Additional note: Make sure acceptor, socket and io_service are not deleted before all threads using it exit. In following code std::shared_ptr is used to keep shared resources alive so user of ApplicationContext class can delete the ApplicationContext object and avoid SEGFAULT crash.
Additional note: pay attention to boost documentation, there are overloaded methods that raise exception and ones that return error code. Original Poster's code used acceptor->accept(socket); without try/catch which would cause program exit instead of normal thread-routine exit and cleanup.
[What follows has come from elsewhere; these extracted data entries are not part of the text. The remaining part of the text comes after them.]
# EXOSC9

Organism: Homo sapiens
Source: CM4AI KOLF21J CRISPRi Gene Perturbation Atlas, Harmonizome

Up-regulated genes (257):
SHC4, CA10, RIF1, C8orf90, COL11A2, RCN3, REM2, KIF20B, PDSS1, CABCOCO1, AMBP, SHISA4, COX7A1, IGSF23, UBE2L6, ATG4A, RBM24, SLC39A1, WBP2NL, OR2AT4, TAPBPL, LMOD3, EGFL6, TTC24, TACR2,
PARP10, LRRC63, TSPAN16, GLIS2, C22orf39, TUBA3D, ADRB2, FBP2, SCAF4, VEGFD, CALHM2, RRH, SPATA31H1, IRF7, FGF8, VILL, CASQ1, CFAP418, GIPR, NGF, NNT, RFPL2, CTTNBP2NL, POGK, ELK4,
PLAC8, TBX6, ARHGEF25, SLC22A10, SLC38A3, NKD2, ELL3, RNF183, POU4F3, RPGRIP1, NOTO, TSLIG3C, SIGLEC1, PCDHA3, CYP11A1, PLEKHD1, C12orf71, ITGA6, CD2, VCX, MSH4, LOXHD1, CRYZL2P-SEC16B, SLC22A25, SP140L,
SS18, DNAI2, IDUA, FPR3, NDUFB9, ABLIM3, GOLGA6L7, SNAI2, PROK2, ATE1, SMPD3, STX1A, GNG13, SLC16A4, DCDC2B, ACVR1C, TMEM275, AHSP, CNTNAP3C, CPB2, PLPP4, CDRT15L2, F7, KATNAL1, CCDC184,
PLEKHA1, MYBPC2, MAOB, KISS1, LIN7C, HNF1B, NCBP2, FAM229A, REC8, BACH2, HSPB2, IL31RA, TBXT, TBX4, TSPYL4, OTX1, SGCG, GPR12, PABPC1L2B, IGFL4, SFI1, SLCO1B1, GAD2, IL23A, RARA,
ADRA1D, IHO1, LY6G5C, ANKRD34A, KIRREL2, ATP8A2, NSUN7, SAMD14, KLHL32, C1QTNF2, EXOC2, FOXJ1, STAC3, EIF4E1B, STMND1, MSL1, UAP1L1, MUC16, SLC6A1, ALX3, TLR2, CYB561D1, CLDN5, OR2AG1, SLC9A6,
TGFB3, SMC1B, CD200R1, STMN4, WIF1, CCR10, DPYD, GCC1, BHMT, TTLL9, OR2A12, GLYR1, PNMA8C, OR1B1, PANK1, CNTN2, REC114, UBXN11, B3GNT4, KIAA2012, MID2, GOLGA8M, HEATR9, CEBPD, ARGFX,
TMEM86A, CHRNA6, KCNC1, DCLK1, SYTL3, PARP15, NATD1, OPN3, LGALS7B, ZNF843, TUBA4B, C1orf210, ANKRD63, SCN2B, LRRC66, CAV2, CFAP157, KRABD2, IL40, DCPH1, UTS2, ABCG5, ZWINT, CLEC12B, TMEM184C,
IDI2, APOBEC3G, REEP1, TIPE2, MYH3, CLEC4C, VCX3A, FOXP3, DYRK3, SAMD15, H4C12, MUC1, LRFN2, RASGRP3, ERFE, MESP1, GAB3, DGAT2L6, ZDHHC1, S100A14, PSPN, TECTA, PDE6C, GPR87, IRF8,
GABRR1, CA3, NUP93, MEP1A, SAMSN1, PABPC1L2A, CASS4, CXCL1, SDR42E1, HLA-G, FBP1, PROC, MRO, SEZ6L, GSTT2B, ARMC12, KLHDC8A, DAB1, APOL1, SPEF2, TSNAXIP1, CARD14, CCDC92, GALP, NYX,
TMEM176B, CHPF, BARX1, WDPCP, ENTPD3, GRIN2D, FAM246C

Here is the solution description:
#include <unistd.h> // include ::shutdown() function
// other includes ...
using boost::asio::ip::tcp;
using boost::asio::io_service;
class ApplicationContext {
// Use shared pointer to extend life of resources afer ApplicationContext is deleted
// and running threads can still keep using shared resources
std::shared_ptr<tcp::acceptor> acceptor;
std::shared_ptr<io_service> ioservice;
// called `ServerThreadFunc` in question code example
void AcceptLoopThreadRoutine(int port_no) {
ioservice = std::make_shared<io_service>();
acceptor = std::make_shared<tcp::acceptor>(*ioservice, tcp::endpoint(tcp::v4(), port_no));
try {
for (;;) {
// listen for client connection
tcp::socket socket(*ioservice);
// Note boost::system::system_error is raised when using this overload
acceptor->accept(socket);
// connected receive some data ...
// // boost::array<char,256> msg_buf;
// // socket.receive(boost::asio::buffer(msg_buf));
// do something with received bytes here
}
} catch(std::exception const & exception) {
// boost::system::system_error here indicates clean exit ;)
}
}
void StopAcceptThread() {
if(acceptor) {
// boost::asio::ip::tcp::acceptor does not have shutdown() functionality
// exposed, so we need to do it with this low-level approach
int shutdown_status = shutdown(acceptor->native_handle(), SHUT_RDWR);
}
}
};
Also note that using signals to unblock accept thread is very nasty implementation and temporary client connection on localhost to unblock accept thread is very awkward.
The ASIO is here to help you accomplish everything in single thread with callbacks. If you are mixing threads and ASIO chances are your design is bad.
Additional note: Do not confuse shutdown() and close(). Some systems may allow you to use close() on accept socket to unblock accept loop but this is not portable.